Wednesday, January 21, 2009

I Could Not Find Elvis



Maybe I’ve seen too many television shows, or my imagination is more vivid than my reality and my expectations loftier than a Southerner should be allowed, but I left Las Vegas disappointed that I was unable to secure a sighting of Elvis. I couldn’t find him on the strip that personifies all things Vegas, or in the colorful crowd of our hotel lobby, or even as an extra in the Cirque de Soleil’s aquatic performance of “O”. (I’m pretty sure I read somewhere that Elvis was a pretty good swimmer.)

Maybe we frequented the wrong places. Gambling is not something either of us enjoys so we didn’t spend much time in the casinos. If I am going to willingly place some dollars into the hands of another, I’m expecting a sassy pair of shoes in return. Fanny pack-wearing grandpa and cigarette- smokin’ maw maw camped out at the black jack tables didn’t concur with my economic theory.

(Although, at one hotel, a BMW sitting high on a ledge above a row of slot machines beckoned those with fists full of quarters to try their hand at winning the ultimate driving machine with just the slightest pull of a simple lever. I wasn’t interested; however, throw a Kate Spade purse or a pair of designer jeans in place of the BMW and I’m certain I would have coughed up a few coins for the joy of retail rewards.)

We also didn’t visit any nightclubs, possibly missing the man in blue suede shoes shaking his tail feathers on the dance floor and snarling at the record-scratching DJ. (You know that Elvis had to be APPALLED that someone would purposefully scratch vinyl. He would demand that the DJ stop that wasteful nonsense as well as instruct him to PULL UP HIS PANTS BECAUSE NO ONE WANTS TO SEE YOUR DRAWERS!)

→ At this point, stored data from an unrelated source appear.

Cell cycle - Caulobacter - Sinorhizobium garamanticum
KEGG pathway egi04112
Organism: Sinorhizobium garamanticum (Prokaryotes > Bacteria > Alphaproteobacteria > Sinorhizobium)
Class: Cellular Processes > Cell growth and death

[Interactions and regulation (reference wiring, genes placed by orthology)]
- PZN02_000096 [pleC]/PZN02_003224 [pleC] activates PZN02_003826 [pleD] by phosphorylation.
- PZN02_000096 [pleC]/PZN02_003224 [pleC] inhibits PZN02_003827 [divK] by dephosphorylation.
- PZN02_000096 [pleC]/PZN02_003224 [pleC] binds PZN02_000121 [divJ].
- PZN02_003827 [divK] inhibits PZN02_003304 [cckA].
- PZN02_003304 [cckA] activates PZN02_001848 [chpT] by phosphorylation.
- PZN02_001848 [chpT] activates ctrA by phosphorylation.
- PZN02_001848 [chpT] inhibits cpdR1 by phosphorylation.
- ctrA induces expression of PZN02_003827 [divK], ftsQ, ftsZ, ftsA, ftsW, murG, PZN02_000262 [ccrM], PZN02_001117 [flp] group (PZN02_001117 [flp], PZN02_001118 [flp], PZN02_001590 [flp], PZN02_001934 [flp], PZN02_004325 [flp]) and PZN02_003826 [pleD].
- PZN02_000121 [divJ] activates PZN02_003827 [divK] and PZN02_003826 [pleD] by phosphorylation.
- dnaA induces expression of PZN02_003992 [dnaB].
- lon inhibits PZN02_000262 [ccrM].
- The complex of clpP/PZN02_002317 [clpP] + clpX inhibits ctrA.
- The complex of clpP/PZN02_002317 [clpP] + clpX inhibits cpdR1.

[Genes]
- lon (PZN02_003868): endopeptidase La [K01338; EC 3.4.21.53]
- PZN02_002317: ATP-dependent Clp protease proteolytic subunit [K01358; EC 3.4.21.92]
- clpP (PZN02_003870): ATP-dependent Clp endopeptidase proteolytic subunit ClpP [K01358; EC 3.4.21.92]
- dnaA (PZN02_000849): chromosomal replication initiator protein DnaA [K02313]
- PZN02_003992: replicative DNA helicase [K02314; EC 5.6.2.3]
- PZN02_003826: PleD family two-component system response regulator [K02488; EC 2.7.7.65]
- murG (PZN02_002508): undecaprenyldiphospho-muramoylpentapeptide beta-N-acetylglucosaminyltransferase [K02563; EC 2.4.1.227]
- PZN02_001117: Flp family type IVb pilin [K02651]
- PZN02_001118: Flp family type IVb pilin [K02651]
- PZN02_001590: hypothetical protein [K02651]
- PZN02_001934: Flp family type IVb pilin [K02651]
- PZN02_004325: Flp family type IVb pilin [K02651]
- ftsZ (PZN02_002514): cell division protein FtsZ [K03531]
- ftsZ (PZN02_002708): cell division protein FtsZ [K03531]
- clpX (PZN02_003869): ATP-dependent Clp protease ATP-binding subunit ClpX [K03544]
- ftsW (PZN02_002507): putative lipid II flippase FtsW [K03588; EC 2.4.99.28]
- ftsQ (PZN02_002512): cell division protein FtsQ [K03589]
- ftsA (PZN02_002513): cell division protein FtsA [K03590]
- PZN02_000096: ATP-binding protein [K07716; EC 2.7.13.3]
- PZN02_003224: HAMP domain-containing histidine kinase [K07716; EC 2.7.13.3]
- PZN02_000121: ATP-binding protein [K11357; EC 2.7.13.3]
- PZN02_003827: response regulator [K11443]
- rseP (PZN02_003615): RIP metalloprotease RseP [K11749; EC 3.4.24.-]
- PZN02_000262: site-specific DNA-methyltransferase [K13581; EC 2.1.1.72]
- ctrA (PZN02_001850): cell cycle two-component system response regulator CtrA [K13584]
- PZN02_003304: response regulator [K13587; EC 2.7.13.3]
- PZN02_001848: histidine phosphotransferase family protein [K13588]
- cpdR1 (PZN02_001738): response regulator CpdR1 [K13589]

My husband and I were probably the lamest visitors of all time to scope out the crazy town of Las Vegas, aptly and accurately referred to as sin city. I continuously worried out loud to any that would listen that the return of Jesus might find us all left behind if we didn’t catch the next flight back to the Bible-loving South as quickly as possible.

Which, now come to think of it, is probably exactly where Elvis was all along.

The next trip? I’m headed to Graceland…..

4 comments:

Me said...

I don't know if you were a reader of my blog a couple years ago but I've alluded to a family squabble that turned out to be huge and ugly at the time and almost made me cut off all ties.

It actually had something to do with Vegas. And the fact that we couldn't (and wouldn't) pay $3,000 that we did NOT have to drag our three small children there to attend the wedding of a family member who insisted on being married at the Bellagio.

Sin city indeed. :)

laurie said...

Kelly and I made our first trip to Vegas in November and felt exactly the same way you did. It was fun to see, but I won't be rushing back!

Jennifer said...

I agree. Been there done that. R was in a conference, so I stayed in my room most of the time reading and taking baths...yes, more than one a day because what else is a mother of preschooler to do when she is finally all alone?

picturesofhisgrace said...

Joni,
I have always enjoyed reading your blog especially your sense of humor that you add to it. After spending the weekend a couple of weekends ago at Winshape Retreat, I know where this sense of humor comes from. He greeted me at the door every time we had a meal. You have very sweet parents! They made us feel at home while we were there. They told us they were moving in a few days at your house while you guys were gone to Vegas.